Marine Le Pen assume jusqu’au bout son aggiornamento néo-libéral

Cette prise de position de Marine Le Pen s’inscrit en continuité avec son aggiornamento néolibéral, exprimé en 2021 dans la tribune à L’Opinion, avec toutefois quelques nuances. Exit toute référence à la « morale » qui visait à donner une cohérence au tournant politique brusque du RN par rapport à la sortie de l’Europe et la « nationalisation » de la dette publique. Exit aussi toute référence à l’annulation de la dette de la BCE et de toute critique des indicateurs aux mesures de l’endettement utilisées par les économistes dominants.
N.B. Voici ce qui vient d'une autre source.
# Cardiolipin Biosynthesis CL(a-13:0/a-13:0/i-22:0/25:0) (SMP0541868)

Organism: Bos taurus
Category: Metabolite Pathway / Metabolic
Propagated by homology from SMP0356447

## Reactions among these elements
1. Dihydroxyacetone phosphate + NADH => Glycerol 3-phosphate + NAD; catalysed by Glycerol-3-phosphate dehydrogenase [NAD(+)], cytoplasmic (GPD1)
2. Anteisotridecanoyl-CoA + Glycerol 3-phosphate => Coenzyme A + LysoPA(a-13:0/0:0); catalysed by Glycerol-3-phosphate acyltransferase
3. LysoPA(a-13:0/0:0) + Anteisotridecanoyl-CoA => PA(a-13:0/a-13:0) + Coenzyme A; catalysed by 1-Acyl-sn-glycerol-3-phosphate acyltransferase epsilon
4. Cytidine triphosphate + PA(a-13:0/a-13:0) => Pyrophosphate + CDP-DG(a-13:0/a-13:0); catalysed by Phosphatidate cytidylyltransferase 2
5. CDP-DG(a-13:0/a-13:0) + Glycerol 3-phosphate => PGP(a-13:0/a-13:0) + Cytidine monophosphate; catalysed by CDP-diacylglycerol--glycerol-3-phosphate 3-phosphatidyltransferase, mitochondrial

## Proteins
Glycerol-3-phosphate dehydrogenase [NAD(+)], cytoplasmic (GPD1, Q5EA88); Glycerol-3-phosphate dehydrogenase [NAD(+)], cytoplasmic (GPD1, Q2HJE6); Phosphatidate cytidylyltransferase 2 (CDS2, A0JNC1); CDP-diacylglycerol--glycerol-3-phosphate 3-phosphatidyltransferase, mitochondrial (PGS1, Q2KJ28); Glycerol-3-phosphate acyltransferase; 1-Acyl-sn-glycerol-3-phosphate acyltransferase epsilon; Phosphatidylglycerophosphatase and protein-tyrosine phosphatase 1; Cardiolipin synthase

## Genes in the diagram
GPAM, AGPAT4, PTPMT1, CRLS1

## Metabolites
Anteisotridecanoyl-CoA; CDP-DG(a-13:0/a-13:0); Coenzyme A; Cytidine monophosphate; Cytidine triphosphate; Dihydroxyacetone phosphate; Glycerol 3-phosphate; Hydrogen Ion; LysoPA(a-13:0/0:0); NAD; NADH; PA(a-13:0/a-13:0); PG(16:0/16:0); PGP(a-13:0/a-13:0); Phosphate; Pyrophosphate; Water

## Description
Cardiolipin (CL) is an important component of the inner mitochondrial membrane where it constitutes about 20% of the total lipid composition. It is essential for the optimal function of numerous enzymes that are involved in mitochondrial energy metabolism (Wikipedia). Cardiolipin biosynthesis occurs mainly in the mitochondria, but there also exists an alternative synthesis route for CDP-diacylglycerol that takes place in the endoplasmic reticulum. This second route may supplement this pathway. All membrane-localized enzymes are coloured dark green in the image. First, dihydroxyacetone phosphate (or glycerone phosphate) from glycolysis is used by the cytosolic enzyme glycerol-3-phosphate dehydrogenase [NAD(+)] to synthesize sn-glycerol 3-phosphate. Second, the mitochondrial outer membrane enzyme glycerol-3-phosphate acyltransferase esterifies an acyl-group to the sn-1 position of sn-glycerol 3-phosphate to form 1-acyl-sn-glycerol 3-phosphate (lysophosphatidic acid or LPA). Third, the enzyme 1-acyl-sn-glycerol-3-phosphate acyltransferase converts LPA into phosphatidic acid (PA or 1,2-diacyl-sn-glycerol 3-phosphate) by esterifying an acyl-group to the sn-2 position of the glycerol backbone. PA is then transferred to the inner mitochondrial membrane to continue cardiolipin synthesis. Fourth, magnesium-dependent phosphatidate cytidylyltransferase catalyzes the conversion of PA into CDP-diacylglycerol. Fifth, CDP-diacylglycerol--glycerol-3-phosphate 3-phosphatidyltransferase synthesizes phosphatidylglycerophosphate (PGP). Sixth, phosphatidylglycerophosphatase and protein-tyrosine phosphatase dephosphorylates PGP to form phosphatidylglycerol (PG). Last, cardiolipin synthase catalyzes the synthesis of cardiolipin by transferring a phosphatidyl group from a second CDP-diacylglycerol to PG. It requires a divalent metal cation cofactor.

## References
PMID 16305752, PMID 16276094, PMID 19393038
De Novo Triacylglycerol Biosynthesis TG(18:4(6Z,9Z,12Z,15Z)/20:1(11Z)/22:1(13Z)) (SMP0076054, PW077070)

Organism: Bos taurus
Category: Metabolic

Summary
A triglyceride (TG, triacylglycerol, TAG, or triacylglyceride) is an ester derived from glycerol and three fatty acids. Triglycerides are the main constituents of body fat in humans and other animals, as well as vegetable fat. They are also present in the blood to enable the bidirectional transference of adipose fat and blood glucose from the liver, and are a major component of human skin oils (Wikipedia). De novo biosynthesis of triglycerides is also known as the phosphatidic acid pathway, and it is mainly associated with the liver and adipose tissue. All membrane-localized enzymes are coloured dark green in the image. First, dihydroxyacetone phosphate (or glycerone phosphate) from glycolysis is used by the cytosolic enzyme glycerol-3-phosphate dehydrogenase [NAD(+)] to synthesize sn-glycerol 3-phosphate. Second, the mitochondrial outer membrane enzyme glycerol-3-phosphate acyltransferase esterifies an acyl-group to the sn-1 position of sn-glycerol 3-phosphate to form 1-acyl-sn-glycerol 3-phosphate (lysophosphatidic acid or LPA). The next three steps are localized to the endoplasmic reticulum membrane. The enzyme 1-acyl-sn-glycerol-3-phosphate acyltransferase converts LPA into phosphatidic acid (1,2-diacyl-sn-glycerol 3-phosphate) by esterifying an acyl-group to the sn-2 position of the glycerol backbone. Next, magnesium-dependent phosphatidate phosphatase catalyzes the conversion of phosphatidic acid into diacylglycerol. Last, the enzyme diacylglycerol O-acyltransferase synthesizes triacylglycerol from diacylglycerol and a fatty acyl-CoA.

Proteins
Glycerol-3-phosphate dehydrogenase [NAD(+)], cytoplasmic (GPD1, Q5EA88); Dihydroxyacetone phosphate acyltransferase (GNPAT, A4IF87); Lipin 1 (LPIN1, E1BPE8); Diacylglycerol O-acyltransferase 1 (DGAT1, Q8MK44); 1-acyl-sn-glycerol-3-phosphate acyltransferase alpha (AGPAT1, Q95JH2)

Metabolites
Coenzyme A; DG(18:4(6Z,9Z,12Z,15Z)/20:1(11Z)/0:0); Dihydroxyacetone phosphate; Erucoyl-CoA; Glycerol 3-phosphate; Gondoyl-CoA; Hydrogen Ion; LPA(18:4(6Z,9Z,12Z,15Z)/0:0); NAD; NADH; PA(18:4(6Z,9Z,12Z,15Z)/20:1(11Z)); Phosphate; Stearidonoyl-CoA; TG(18:4(6Z,9Z,12Z,15Z)/20:1(11Z)/22:1(13Z)); Water

Reactions
1. NADH + Dihydroxyacetone phosphate + Hydrogen Ion => NAD + Glycerol 3-phosphate; catalysed by Glycerol-3-phosphate dehydrogenase [NAD(+)], cytoplasmic (GPD1)
2. Glycerol 3-phosphate + Stearidonoyl-CoA => Coenzyme A + LPA(18:4(6Z,9Z,12Z,15Z)/0:0); catalysed by Dihydroxyacetone phosphate acyltransferase (GNPAT)
3. Transport: LPA(18:4(6Z,9Z,12Z,15Z)/0:0) [Mitochondrial Outer Membrane] => LPA(18:4(6Z,9Z,12Z,15Z)/0:0) [Endoplasmic Reticulum Membrane]
4. Gondoyl-CoA + LPA(18:4(6Z,9Z,12Z,15Z)/0:0) => Coenzyme A + PA(18:4(6Z,9Z,12Z,15Z)/20:1(11Z)); catalysed by 1-acyl-sn-glycerol-3-phosphate acyltransferase alpha (AGPAT1)
5. Water + PA(18:4(6Z,9Z,12Z,15Z)/20:1(11Z)) => DG(18:4(6Z,9Z,12Z,15Z)/20:1(11Z)/0:0) + Phosphate; catalysed by Lipin 1 (LPIN1)
6. DG(18:4(6Z,9Z,12Z,15Z)/20:1(11Z)/0:0) + Erucoyl-CoA => Coenzyme A + TG(18:4(6Z,9Z,12Z,15Z)/20:1(11Z)/22:1(13Z)); catalysed by Diacylglycerol O-acyltransferase 1 (DGAT1)

Linked pathways
Glycolysis via Dihydroxyacetone phosphate
One subsystem of AGORA2 Escherichia coli KTE7, a genome-scale metabolic model of Escherichia coli KTE7, version 2.01: 5 reactions and 6 genes.

reaction | equation | compartment | EC | gene rule | PMID
6-phospho-3-hexuloisomerase | D-arabino-6-Phospho-hex-3-ulose <=> D-Fructose 6-phosphate | cytosol | 5.3.1.27 | WP_000339041.1 or (WP_001149592.1 or WAW_RS02310) | -
alpha,beta-Dihydroxyethyl-TPP:formaldehyde glycolaldehydetransferase | alpha,beta-Dihydroxyethyl-ThDP + formaldehyde <=> glycerone + H+ + Thiamine diphosphate | cytosol | - | WP_000006815.1 | -
D-Xylulose-5-phosphate:formaldehyde glycolaldehydetransferase | formaldehyde + D-xylulose 5-phosphate(2-) <=> glycerone + Glyceraldehyde 3-phosphate | cytosol | - | WP_000006815.1 | -
formaldehyde dehydrogenase | hydroxymethylglutathione + NAD+ <=> S-formylglutathionate(1-) + H+ + NADH | cytosol | 1.1.1, 1.1.1.284 | WP_000842109.1 or WAW_RS20430 | -
S-(hydroxymethyl)glutathione:NADP+ oxidoreductase | S-(hydroxymethyl)glutathione(1-) + NADP+ <=> S-formylglutathionate(1-) + H+ + NADPH | cytosol | 1.1.1.284 | WP_000842109.1 or WAW_RS20430 | -

Genes: WP_000339041.1, WP_001149592.1, WAW_RS02310, WP_000006815.1, WP_000842109.1, WAW_RS20430

Subsystem: Methane metabolism
- ATP + Deoxyuridine => ADP + dUMP + proton in the cytosol. Deoxyuridine Kinase (ATP:Deoxyuridine) (EC 2.7.1.145, 2.7.1.21), encoded by (SEEE3407_RS35215 or WP_000068095.1) or WP_001173663.1.
- dUMP + 5,10-Methylenetetrahydrofolate => 7,8-Dihydrofolate + dTMP in the cytosol. Thymidylate Synthase (EC 2.1.1.45), encoded by 1116477.3.4416_20.peg.
- ATP + dTMP => ADP + dTDP in the cytosol. DTMP Kinase (EC 2.7.4.12, 2.7.4.13, 2.7.4.9), encoded by WP_000535396.1 or SEEE3407_RS31375.
- AMP + dTTP <=> ADP + dTDP in the cytosol. adenylate kinase (dTTP), encoded by 1116477.3.3649_17.peg.
- ATP + dTDP <=> ADP + dTTP in the cytosol. Nucleoside-Diphosphate Kinase (ATP:dTDP) (EC 2.7.4.6), encoded by SEEE3407_RS27165 or WP_000963846.1.
- Deoxyuridine + hydrogenphosphate <=> 2-Deoxy-D-ribose 1-phosphate + uracil in the cytosol. Deoxyuridine Phosphorylase (EC 2.4.2.1, 2.4.2.2, 2.4.2.3, 2.4.2.4), encoded by SEEE3407_RS37720 or (WP_000224865.1 or WP_001119748.1).
- Guanosine 3-diphosphate 5-triphosphate + Water => proton + hydrogenphosphate + Guanosine 3,5-bis(diphosphate) in the cytosol. guanosine-5-triphosphate,3-diphosphate diphosphatase (EC 3.6.1.40), encoded by SEEE3407_RS24850 or WP_001089447.1.
- Water + Guanosine 3,5-bis(diphosphate) => GDP + Diphosphate in the cytosol. guanosine-3,5-bis(diphosphate) 3-diphosphatase (EC 3.1.7.2), encoded by SEEE3407_RS44300 or SEEE3407_RS43160.
- Water + Inosine => Hypoxanthine + D-ribose in the cytosol. Inosine hydrolase (EC 3.2.2.8), encoded by SEEE3407_RS38105.
- ATP + GDP <=> ADP + GTP in the cytosol. Nucleoside-Diphosphate Kinase (ATP:GDP) (EC 2.7.4.6), encoded by SEEE3407_RS27165 or WP_000963846.1.
- ATP + dIDP <=> ADP + dITP(4-) in the cytosol. Nucleoside-Diphosphate Kinase (ATP:DIDP) (EC 2.7.4.6), encoded by WP_000963846.1.
- ATP + Nucleoside phosphate <=> ADP + Nucleoside diphosphate in the cytosol. ATP:nucleoside-phosphate phosphotransferase, encoded by SEEE3407_RS43150 or WP_000046966.1.
- dAMP(2-) + Water => 2-deoxyadenosine + hydrogenphosphate in the cytosol. 5-Nucleotidase (dAMP) (EC 3.1.3.5, 3.1.3.89), encoded by SEEE3407_RS38010 or SEEE3407_RS26500 or SEEE3407_RS40885.
- 2-deoxyadenosine + Water + proton => Deoxyinosine + Ammonium in the cytosol. Deoxyadenosine Deaminase (EC 3.5.4.4), encoded by WP_000565571.1 or SEEE3407_RS30070.
- AMP + Water => Adenosine + hydrogenphosphate in the cytosol. 5-Nucleotidase (AMP) (EC 3.1.3.5), encoded by SEEE3407_RS40885 or SEEE3407_RS26500 or SEEE3407_RS38010.
- Adenosine + ATP => ADP + AMP + proton in the cytosol. Adenosine Kinase (EC 2.7.1.20, 2.7.1.74), encoded by SEEE3407_RS25700 or WP_001270913.1.
- dGMP + Water => Deoxyguanosine + hydrogenphosphate in the cytosol. 5-Nucleotidase (dGMP) (EC 3.1.3.5, 3.1.3.89), encoded by SEEE3407_RS38010 or SEEE3407_RS40885 or SEEE3407_RS26500.
75. L-glutamate transport via proton symport, reversible (GLUt2r)
   L-glutamate [extracellular space] + H+ [extracellular space] <=> L-glutamate [cytosol] + H+ [cytosol]
   Genes: B703_RS0111420

76. Glycyl-L-asparagine transport via ABC system (GLYASNabc)
   ATP [cytosol] + Glycyl-L-asparagine [extracellular space] + H2O [cytosol] => ADP [cytosol] + Glycyl-L-asparagine [cytosol] + H+ [cytosol] + phosphate [cytosol]
   Genes: (B703_RS0105450 or B703_RS0105430) or (B703_RS0105420 or B703_RS0105460) or (B703_RS0105455 or B703_RS0105435) or B703_RS0110940 or (B703_RS0105445 or B703_RS0108520 or B703_RS0105440)

77. Glycyl-L-aspartate transport via ABC system (GLYASPabc)
   ATP [cytosol] + Glycyl-L-aspartate [extracellular space] + H2O [cytosol] => ADP [cytosol] + Glycyl-L-aspartate [cytosol] + H+ [cytosol] + phosphate [cytosol]
   Genes: (B703_RS0105430 or B703_RS0105450) or (B703_RS0105420 or B703_RS0105460) or (B703_RS0105435 or B703_RS0105455) or B703_RS0110940 or (B703_RS0105445 or B703_RS0105440 or B703_RS0108520)

78. Glycine betaine transport via ABC system (GLYBabc)
   ATP [cytosol] + glycine betaine [extracellular space] + H2O [cytosol] => ADP [cytosol] + glycine betaine [cytosol] + H+ [cytosol] + phosphate [cytosol]
   Genes: (B703_RS0107215 and unknown genes or B703_RS0107215

79. Glycine betaine transport via proton symport, reversible (GLYBt2r)
   glycine betaine [extracellular space] + H+ [extracellular space] <=> glycine betaine [cytosol] + H+ [cytosol]
   Genes: B703_RS0103465 or B703_RS0100045

80. glycerol-3-phosphate transport in via proton symport irreversible (GLYC3Pti)
   Glycerol 3-phosphate [extracellular space] + H+ [extracellular space] => Glycerol 3-phosphate [cytosol] + H+ [cytosol]
   Genes: B703_RS0109040

81. Gly-Cys ABC transporter (GLYCYSabc)
   ATP [cytosol] + Gly-Cys [extracellular space] + H2O [cytosol] => ADP [cytosol] + Gly-Cys [cytosol] + H+ [cytosol] + phosphate [cytosol]
   Genes: (B703_RS0105430 or B703_RS0105450) or (B703_RS0105420 or B703_RS0105460) or (B703_RS0105435 or B703_RS0105455) or B703_RS0110940 or (B703_RS0108520 or B703_RS0105440 or B703_RS0105445)

82. Glycerol Transport via Channel (GLYCt)
   Glycerol [cytosol] <=> Glycerol [extracellular space]
   Genes: B703_RS0103795

83. Glycyl-L-glutamine transport via ABC system (GLYGLNabc)
   ATP [cytosol] + Glycyl-L-glutamine [extracellular space] + H2O [cytosol] => ADP [cytosol] + Glycyl-L-glutamine [cytosol] + H+ [cytosol] + phosphate [cytosol]
   Genes: (B703_RS0105430 or B703_RS0105450) or (B703_RS0105460 or B703_RS0105420) or (B703_RS0105435 or B703_RS0105455) or B703_RS0110940 or (B703_RS0105445 or B703_RS0105440 or B703_RS0108520)

84. Glycyl-L-glutamate transport via ABC system (GLYGLUabc)
   ATP [cytosol] + Glycyl-L-glutamate [extracellular space] + H2O [cytosol] => ADP [cytosol] + Glycyl-L-glutamate [cytosol] + H+ [cytosol] + phosphate [cytosol]
   Genes: (B703_RS0105430 or B703_RS0105450) or (B703_RS0105420 or B703_RS0105460) or (B703_RS0105455 or B703_RS0105435) or B703_RS0110940 or (B703_RS0108520 or B703_RS0105440 or B703_RS0105445)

Enfin, disparaît toute référence aux aspects « sociaux » du programme du RN, alors même que Marine Le Pen affirmait en 2021 qu’elle « continuerait à défendre » la retraite à 60 ans et 40 annuités de cotisations

Place désormais aux nouveaux poncifs néo-libéraux, tels que l’usage de l’expression « mur de la dette » par Agnès Verdier-Molinié, directrice de l’institut Ifrap, et porte-voix préféré des grands médias et des économistes libéraux. En 2024, plus de fioriture donc, mais une prise de position toujours plus néo-libérale digne du programme d’Edouard Philippe qui déclarait dans L’Opinion que la dette publique « [devait] être une obsession politique, parce que lorsqu’on la laisse filer on perd progressivement sa souveraineté ».

Un discours pour draguer le grand patronat, au risque d’abîmer son image antisystème ?

Par cette nouvelle étape de « normalisation », Marine Le Pen cherche avant tout à soigner sa « crédibilité » vis-à-vis du grand patronat. Parmi les recettes proposées, l’habituel poncif autour de la suppression des « agences, autorités ou commissions » qui s’inscrit dans le discours classiquement néo-libéral de la droite. Basé sur « les normes » et la « bureaucratie d’Etat », ce discours est adressé directement aux grands capitalistes français pour leur signifier la voie vers laquelle Marine Le Pen compte réorienter l’économie à savoir « entièrement » vers « la création de valeur ».

Face à la perte de crédibilité du macronisme et de la droite traditionnelle, la dirigeante d’extrême-droite cherche ainsi à se positionner vis-à-vis du grand patronat comme une solution de rechange. Pour cela, elle multiplie les contacts avec les grands patrons français comme Henri Proglio ou encore Michel-Edouard Leclerc et Dominique Schelcher et se rabiboche avec l’empire Bolloré avec lequel elle a expérimenté quelques frictions lors de la présidentielle de 2022. Une localisation que Marine Le Pen cherche à consolider en s’appuyant sur la gouvernance 100% néo-libérale de l’extrême-droite de Melloni en Italie, dont la relative stabilité génère quelques sympathies au sein du grand patronat.

En approfondissant sa « normalisation » néo-libérale, Marine Le Pen tente de profiter de la crise de la dette et d’une situation marquée par l’instabilité globale. Alors que la macronie est en crise et que la dynamique électorale est du côté du RN, il s’agit pour l’extrême-droite de capitaliser sur la séquence des européennes pour combler un manque de crédibilité au plan économique et en finir avec le traumatisme du débat au second tour de la présidentielle 2017. Un nouvel approfondissement dans l’intégration du RN au régime qui pourrait cependant aiguiser la tension qui existe entre sa « normalisation » et ses prétentions « antisystème ».